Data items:
* HDAC1 (118838093): histone deacetylase 1/2 [K06067; EC 3.5.1.98]
* 118843347: histone deacetylase 1/2 [K06067; EC 3.5.1.98]
* HDAC2 (118857123): histone deacetylase 1/2 [K06067; EC 3.5.1.98]
* ADRM1 (118841386): 26S proteasome regulatory subunit N13 [K06691]
* PSMD9 (118830876): 26S proteasome regulatory subunit N4 [K06693]
* PPARGC1A (118853016): alpha peroxisome proliferator-activated receptor gamma coactivator 1-alpha [K07202]
* MTOR (118835837): serine/threonine-protein kinase mTOR [K07203; EC 2.7.11.1]
* 118846214: tubulin alpha-1D chain [K07374]
* 118846251: tubulin alpha-8 chain [K07374]
* 118848428: tubulin alpha-3 chain [K07374]
* 118852010: tubulin alpha-1B chain [K07374]
* 118829841: tubulin beta [K07375]
* TUBB2B (118836233): tubulin beta [K07375]
* 118837789: tubulin beta [K07375]
* TUBB4B (118840989): tubulin beta [K07375]
* TUBB3 (118841560): tubulin beta [K07375]
* TUBB1 (118841950): tubulin beta [K07375]
* TUBB6 (118849968): tubulin beta [K07375]
* 118850031: tubulin beta [K07375]
* 118853228: tubulin beta [K07375]
* TUBB4A (118858556): tubulin beta [K07375]
* TUBB (118858597): tubulin beta [K07375]
* 118833034: serine/threonine-protein kinase ULK2 [K08269; EC 2.7.11.1]
* ULK2 (118856137): serine/threonine-protein kinase ULK2 [K08269; EC 2.7.11.1]
* 118828019: autophagy-related protein 13 [K08331]
* ATG13 (118853171): autophagy-related protein 13 [K08331]
* PIK3R4 (118850612): phosphoinositide-3-kinase, regulatory subunit 4 [K08333; EC 2.7.11.1]
* BECN1 (118847487): beclin [K08334]
* PPARG (118830830): peroxisome proliferator-activated receptor gamma [K08530]
* ERN1 (118847444): serine/threonine-protein kinase/endoribonuclease IRE1 [K08852; EC 2.7.11.1, 3.1.26.-]
* CREB5 (118850773): cyclic AMP-responsive element-binding protein 5 [K09047]
* CREB3L3 (118828054): cyclic AMP-responsive element-binding protein 3 [K09048]
* CREB3 (118831024): cyclic AMP-responsive element-binding protein 3 [K09048]
* CREB3L4 (118848011): cyclic AMP-responsive element-binding protein 3 [K09048]
* CREB3L2 (118850742): cyclic AMP-responsive element-binding protein 3 [K09048]
* CREB3L1 (118854112): cyclic AMP-responsive element-binding protein 3 [K09048]
* REST (118854482): RE1-silencing transcription factor [K09222]
* PPIF (118828788): peptidyl-prolyl isomerase F (cyclophilin D) [K09565; EC 5.2.1.8]
* BBC3 (118839422): Bcl-2-binding component 3 [K10132]
* KIF5C (118838021): kinesin family member 5 (plus-end-directed kinesin ATPase) [K10396; EC 5.6.1.3]
* KIF5B (118849808): kinesin family member 5 (plus-end-directed kinesin ATPase) [K10396; EC 5.6.1.3]
* KIF5A (118850743): kinesin family member 5 (plus-end-directed kinesin ATPase) [K10396; EC 5.6.1.3]
* KLC3 (118838239): kinesin light chain [K10407]
* KLC1 (118841315): kinesin light chain [K10407]
* KLC2 (118854087): kinesin light chain [K10407]
* KLC4 (118856539): kinesin light chain [K10407]
* DNAH1 (118831483): dynein axonemal heavy chain [K10408]
* DNAH12 (118832317): dynein axonemal heavy chain [K10408]
* DNAH7 (118836959): dynein axonemal heavy chain [K10408]
* DNAH5 (118838024): dynein axonemal heavy chain [K10408]
* DNAH6 (118842863): dynein axonemal heavy chain [K10408]
* DNAH14 (118846837): dynein axonemal heavy chain [K10408]
* DNAH9 (118847036): dynein axonemal heavy chain [K10408]
* DNAH17 (118847433): dynein axonemal heavy chain [K10408]
* DNAH11 (118850402): dynein axonemal heavy chain [K10408]
* DNAH10 (118854932): dynein axonemal heavy chain [K10408]
* DNAH3 (118856291): dynein axonemal heavy chain [K10408]
* DNAH8 (118857886): dynein axonemal heavy chain [K10408]
* DNAH2 (118857935): dynein axonemal heavy chain [K10408]
* 118832130: dynein intermediate chain 1, axonemal-like [K10409]
* 118840324: dynein intermediate chain 1, axonemal-like [K10409]
* DNAL1 (118828869): dynein axonemal light chain 1 [K10411]
* DNAL4 (118851530): dynein axonemal light chain 4 [K10412]
* DCTN2 (118850745): dynactin 2 [K10424]
* DCTN3 (118831361): dynactin 3 [K10425]
* DCTN4 (118843191): dynactin 4 [K10426]
* DCTN5 (118831004): dynactin 5 [K10427]
* DCTN6 (118852743): dynactin 6 [K10428]
* SEM1 (118851407): 26 proteasome complex subunit DSS1 [K10881]
* DNAI2 (118847775): dynein axonemal intermediate chain 2 [K11143]
* NDUFB11 (118837449): NADH dehydrogenase (ubiquinone) 1 beta subcomplex subunit 11 [K11351]
* 118847342: NADH dehydrogenase (ubiquinone) 1 beta subcomplex subunit 11 [K11351]
* NDUFA12 (118850734): NADH dehydrogenase (ubiquinone) 1 alpha subcomplex subunit 12 [K11352]
* NDUFA13 (118834081): NADH dehydrogenase (ubiquinone) 1 alpha subcomplex subunit 13 [K11353]
* SIN3A (118828418): paired amphipathic helix protein Sin3a [K11644]
* AP2A1 (118837921): AP-2 complex subunit alpha [K11824]
* AP2A2 (118853175): AP-2 complex subunit alpha [K11824]
* AP2B1 (118856345): AP-2 complex subunit beta-1 [K11825]
* AP2M1 (118856600): AP-2 complex subunit mu-1 [K11826]
* DLG4 (118856747): discs large protein 4 [K11828]
* RCOR1 (118843045): REST corepressor 1 [K11829]
* TFAM (118829024): transcription factor A, mitochondrial [K11830]
* 118840825: transcription factor A, mitochondrial [K11830]
* 118844644: nuclear respiratory factor 1 [K11831]
* NRF1 (118850693): nuclear respiratory factor 1 [K11831]
* VDAC2 (118828764): voltage-dependent anion channel protein 2 [K15040]
* 118835581: voltage-dependent anion channel protein 3 [K15041]
* VDAC3 (118841769): voltage-dependent anion channel protein 3 [K15041]
* ACTR1A (118828733): centractin [K16575]
* ACTR1B (118844233): centractin [K16575]
* ACTR10 (118829146): actin-related protein 10 [K16576]
* RB1CC1 (118844403): (RefSeq) RB1-inducible coiled-coil protein 1 isoform X1 [K17589]
* ATG14 (118828409): beclin 1-associated autophagy-related key regulator [K17889]
* ATG2B (118841449): autophagy-related protein 2 [K17906]
* ATG2A (118853391): autophagy-related protein 2 [K17906]
* WIPI2 (118833821): autophagy-related protein 18 [K17908]
* WIPI1 (118845997): autophagy-related protein 18 [K17908]
* AMBRA1 (118853094): activating molecule in BECN1-regulated autophagy protein 1 [K17985]
* ATG101 (118852390): autophagy-related protein 101 [K19730]
* NRBF2 (118830152): nuclear receptor-binding factor 2 [K21246]
* 118844429: nuclear receptor-binding factor 2 [K21246]
* ULK1 (118835764): serine/threonine-protein kinase ULK1 [K21357; EC 2.7.11.1]

The pathway described above: Huntington disease - Trichosurus vulpecula (common brushtail)
KEGG pathway tvp05016
Class: Human Diseases > Neurodegenerative disease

Aim of the exercise:
Only a number is wanted here: the tally of lines in the entries that include the word "related".

Your solution:
9